Data entries
■ ■ ■ ■
Set: Homo sapiens
Organism: Homo sapiens
Source: Enrichr library VirusMINT
Set type: human proteins that interact, or are predicted to interact, with a virus or viral protein
Resource: http://mint.bio.uniroma2.it/download.html

Genes (22):
- HSPA1B (heat shock protein family A (Hsp70) member 1B)
- UBTF (upstream binding transcription factor)
- GOPC (golgi associated PDZ and coiled-coil motif containing)
- TAF1 (TATA-box binding protein associated factor 1)
- HSPA8 (heat shock protein family A (Hsp70) member 8)
- RB1 (RB transcriptional corepressor 1)
- BAG2 (BAG cochaperone 2)
- E2F1 (E2F transcription factor 1)
- UBE3A (ubiquitin protein ligase E3A)
- YY1 (YY1 transcription factor)
- MYC (MYC proto-oncogene, bHLH transcription factor)
- PPP2R1A (protein phosphatase 2 scaffold subunit Aalpha)
- HSPA1A (heat shock protein family A (Hsp70) member 1A)
- UBC (ubiquitin C)
- TP53 (tumor protein p53)
- TBP (TATA-box binding protein)
- UBA52 (ubiquitin A-52 residue ribosomal protein fusion product 1)
- AIP (AHR interacting HSP90 co-chaperone)
- UBB (ubiquitin B)
- HNRNPM (heterogeneous nuclear ribonucleoprotein M)
- POLA1 (DNA polymerase alpha 1, catalytic subunit)
- RPS27A (ribosomal protein S27a)
FBXW11 interacts with COPS7A (BioGRID) [PMID 25332235]; CREB3L3 (BioGRID) [PMID 33961781]; CRY2 (BioGRID) [PMID 25515538]; CSF1R (IntAct/BioGRID) [PMID 35384245]; CSNK1E (BioGRID) [PMID 23555304]; CSTF2T (BioGRID) [PMID 25900982]; CTBP2 (BioGRID) [PMID 30585266]; CTNNA1 (BioGRID) [PMID 25332235, 25900982]; CTNNA2 (BioGRID) [PMID 25900982]; CTNNB1 (IntAct/BioGRID) [PMID 10321728, 16085715, 17510365, 22017875, 22682247, 24500709 and 5 more]; CUL1 (IntAct/DIP/BioGRID/HPRD) [PMID 10230406, 10321728, 10644755, 14603323, 14743216, 18354482 and 14 more]; CUL4A (BioGRID) [PMID 30945288]; CUL4B (BioGRID) [PMID 30945288]; DAP3 (BioGRID) [PMID 25332235, 25900982]; DAPK1 (IntAct/BioGRID) [PMID 29513927]; DCAF7 (BioGRID) [PMID 25515538]; DCAF8 (BioGRID) [PMID 25515538]; DDX3X (BioGRID) [PMID 25515538]; DENND4C (BioGRID) [PMID 25332235, 25515538]; DEPTOR (BioGRID) [PMID 22017875, 22017876, 22017877, 25332235]; DHX9 (BioGRID) [PMID 25332235]; DKC1 (BioGRID) [PMID 25515538]; DLD (IntAct/BioGRID) [PMID 26186194, 28514442, 33961781]; DNAJB14 (BioGRID) [PMID 25515538]; DNAJB4 (BioGRID) [PMID 25515538].
FBXW11 interacts with DNAJB5 (IntAct/BioGRID) [PMID 28514442, 33961781]; DNAJC7 (BioGRID) [PMID 25515538]; DOCK1 (BioGRID) [PMID 25332235, 25515538]; DOCK7 (BioGRID) [PMID 25515538]; DUSP11 (BioGRID) [PMID 25515538]; DYNC1H1 (BioGRID) [PMID 25515538]; DYNC2I1 (BioGRID) [PMID 25515538]; EED (IntAct/BioGRID) [PMID 28514442, 33961781]; EEF2K (IntAct/BioGRID) [PMID 22669845, 23455922, 23640883, 25332235, 25515538, 25609649 and 1 more]; EGFLAM (BioGRID) [PMID 33961781]; EIF3D (BioGRID) [PMID 25515538]; EIF4B (BioGRID) [PMID 25900982]; EIF4E2 (BioGRID) [PMID 25515538]; EIF4ENIF1 (BioGRID) [PMID 25515538]; ELAVL1 (BioGRID) [PMID 25515538]; ELAVL4 (IntAct/BioGRID) [PMID 28514442, 33961781]; ELMO2 (BioGRID) [PMID 25332235]; EML4 (BioGRID) [PMID 25515538]; EML5 (BioGRID) [PMID 25332235, 25515538]; EPRS1 (BioGRID) [PMID 25515538]; ERCC6L (BioGRID) [PMID 25515538]; EZH2 (BioGRID) [PMID 25332235, 25515538, 33961781]; FAF1 (IntAct/BioGRID) [PMID 18775313, 22730322]; FAM120A (BioGRID) [PMID 25515538, 25900982]; FAM193B (BioGRID) [PMID 25515538].
FBXW11 interacts with FAM219A (IntAct/BioGRID) [PMID 26186194, 28514442, 33961781]; FAM83H (BioGRID) [PMID 25515538]; FANCM (BioGRID) [PMID 19270156, 22017875]; FBXO5 (BioGRID) [PMID 12791267, 22017875, 25332235]; FKBP4 (BioGRID) [PMID 25515538]; FLCN (BioGRID) [PMID 25332235, 25515538]; FLII (BioGRID) [PMID 25515538]; FLNA (BioGRID) [PMID 25900982]; FLNC (BioGRID) [PMID 25515538, 25900982]; FLT4 (IntAct/BioGRID) [PMID 35384245]; FNIP1 (BioGRID) [PMID 25332235, 25515538]; FOXC1 (BioGRID) [PMID 25515538]; FOXG1 (BioGRID) [PMID 25515538]; FOXN2 (IntAct/BioGRID) [PMID 25332235, 25609649, 28514442, 33961781]; FOXN3 (IntAct/BioGRID) [PMID 28514442, 33961781]; FUS (BioGRID) [PMID 25515538]; GADD45GIP1 (BioGRID) [PMID 25332235, 25900982]; GALK1 (BioGRID) [PMID 25515538]; GARRE1 (BioGRID) [PMID 25515538]; GBF1 (BioGRID) [PMID 25332235, 25515538, 25900982]; GDAP2 (BioGRID) [PMID 25515538]; GEMIN5 (BioGRID) [PMID 25515538]; GGNBP2 (BioGRID) [PMID 25515538, 25900982]; GHR (BioGRID) [PMID 24280222]; GLI2 (HPRD) [PMID 16651270].
FBXW11 interacts with GLI3 (BioGRID) [PMID 25515538]; GPR161 (IntAct/BioGRID) [PMID 28514442, 33961781]; GPT2 (BioGRID) [PMID 33961781]; GSK3B (BioGRID) [PMID 23555304]; GTF2I (BioGRID) [PMID 25515538]; GTF2IRD1 (BioGRID) [PMID 25515538, 33961781]; HBP1 (BioGRID) [PMID 25332235]; HCFC1 (BioGRID) [PMID 25332235]; HECTD1 (BioGRID) [PMID 25515538]; HELZ (BioGRID) [PMID 25515538]; HERC3 (BioGRID) [PMID 25515538]; HIVEP1 (IntAct/BioGRID) [PMID 19615732, 25332235, 28514442, 33961781]; HIVEP2 (IntAct/BioGRID) [PMID 19615732, 25332235, 25515538, 28514442, 33961781]; HJURP (BioGRID) [PMID 25515538]; HLTF (BioGRID) [PMID 25515538]; HNRNPA0 (BioGRID) [PMID 25515538, 25900982]; HNRNPA1 (BioGRID) [PMID 25900982]; HNRNPA2B1 (BioGRID) [PMID 25515538, 25900982]; HNRNPA3 (BioGRID) [PMID 25515538, 25900982]; HNRNPAB (BioGRID) [PMID 25900982]; HNRNPC (IntAct/BioGRID) [PMID 28514442]; HNRNPD (BioGRID) [PMID 25515538, 25900982]; HNRNPDL (BioGRID) [PMID 25515538, 25900982]; HNRNPF (BioGRID) [PMID 25515538]; HNRNPH1 (BioGRID) [PMID 25900982].
FBXW11 interacts with HNRNPH2 (BioGRID) [PMID 25900982]; HNRNPH3 (BioGRID) [PMID 25515538, 25900982]; HNRNPL (BioGRID) [PMID 28611215]; HNRNPR (BioGRID) [PMID 25900982]; HNRNPU (IntAct/BioGRID) [PMID 25332235, 25515538, 25900982, 28514442, 33961781]; HNRNPUL1 (BioGRID) [PMID 25515538]; HNRNPUL2 (IntAct/BioGRID) [PMID 25900982, 28514442, 33961781]; HSP90AA1 (BioGRID) [PMID 22939624]; HSP90AB1 (IntAct) [PMID 22939624]; HUWE1 (BioGRID) [PMID 25515538]; IFI16 (BioGRID) [PMID 25693804]; IFNAR1 (IntAct/BioGRID/HPRD) [PMID 14532120, 15337770, 18056411, 33961781]; IFNLR1 (BioGRID) [PMID 33961781]; IFT140 (BioGRID) [PMID 25515538]; IKBKB (BioGRID/HPRD) [PMID 14743216, 35831314]; IKBKE (HPRD) [PMID 14743216]; IKBKG (HPRD) [PMID 14743216]; IL17RD (IntAct/BioGRID) [PMID 28514442, 33961781]; ILF3 (BioGRID) [PMID 25332235, 25515538]; INAVA (IntAct/BioGRID) [PMID 29420262]; INKA1 (BioGRID) [PMID 33961781]; IQGAP2 (BioGRID/HPRD) [PMID 14743216, 35831314]; IRAK1 (BioGRID) [PMID 22851693]; IRS1 (BioGRID) [PMID 30240640]; IRS2 (BioGRID) [PMID 25900982].
FBXW11 interacts with ISY1 (IntAct/BioGRID) [PMID 28514442, 33961781]; ISYNA1 (BioGRID) [PMID 25515538]; JTB (BIND) [PMID 15070733]; KDM5B (BioGRID) [PMID 25332235]; KDR (IntAct/BioGRID) [PMID 21900206, 22711876]; KEAP1 (BioGRID) [PMID 25332235]; KHDRBS1 (BioGRID) [PMID 25515538]; KHDRBS2 (IntAct/BioGRID) [PMID 17643375, 28514442, 33961781]; KHDRBS3 (BioGRID) [PMID 25515538]; KIF20A (BioGRID) [PMID 25515538, 33961781]; KNL1 (BioGRID) [PMID 25515538]; KPNA1 (BioGRID) [PMID 33961781]; KPNA2 (BioGRID/HPRD) [PMID 14743216, 25900982, 35831314]; LARS2 (BioGRID) [PMID 25515538]; LLGL1 (BioGRID) [PMID 25515538]; LONP2 (BioGRID) [PMID 25515538]; LPAR6 (HPRD) [PMID 14743216]; LPIN1 (BioGRID) [PMID 25332235, 25515538, 28483528]; LPIN2 (BioGRID) [PMID 25332235, 25515538, 33961781]; LRCH2 (BioGRID) [PMID 25515538]; LRCH4 (BioGRID) [PMID 25332235]; LRPPRC (BioGRID/HPRD) [PMID 14743216, 25515538, 35831314]; LSP1 (IntAct/BioGRID) [PMID 28514442, 33961781]; LZTS2 (BioGRID) [PMID 29395067]; MAP1B (BioGRID) [PMID 25515538, 25900982].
■ ■ ■ ■
BRIEF
From the data above, return every line from the line that has "- POLA1 (DNA" up to and including the line that has "- RPS27A (ribosomal protein S27a)", exactly.

EXERCISE RESULT
- POLA1 (DNA polymerase alpha 1, catalytic subunit)
- RPS27A (ribosomal protein S27a)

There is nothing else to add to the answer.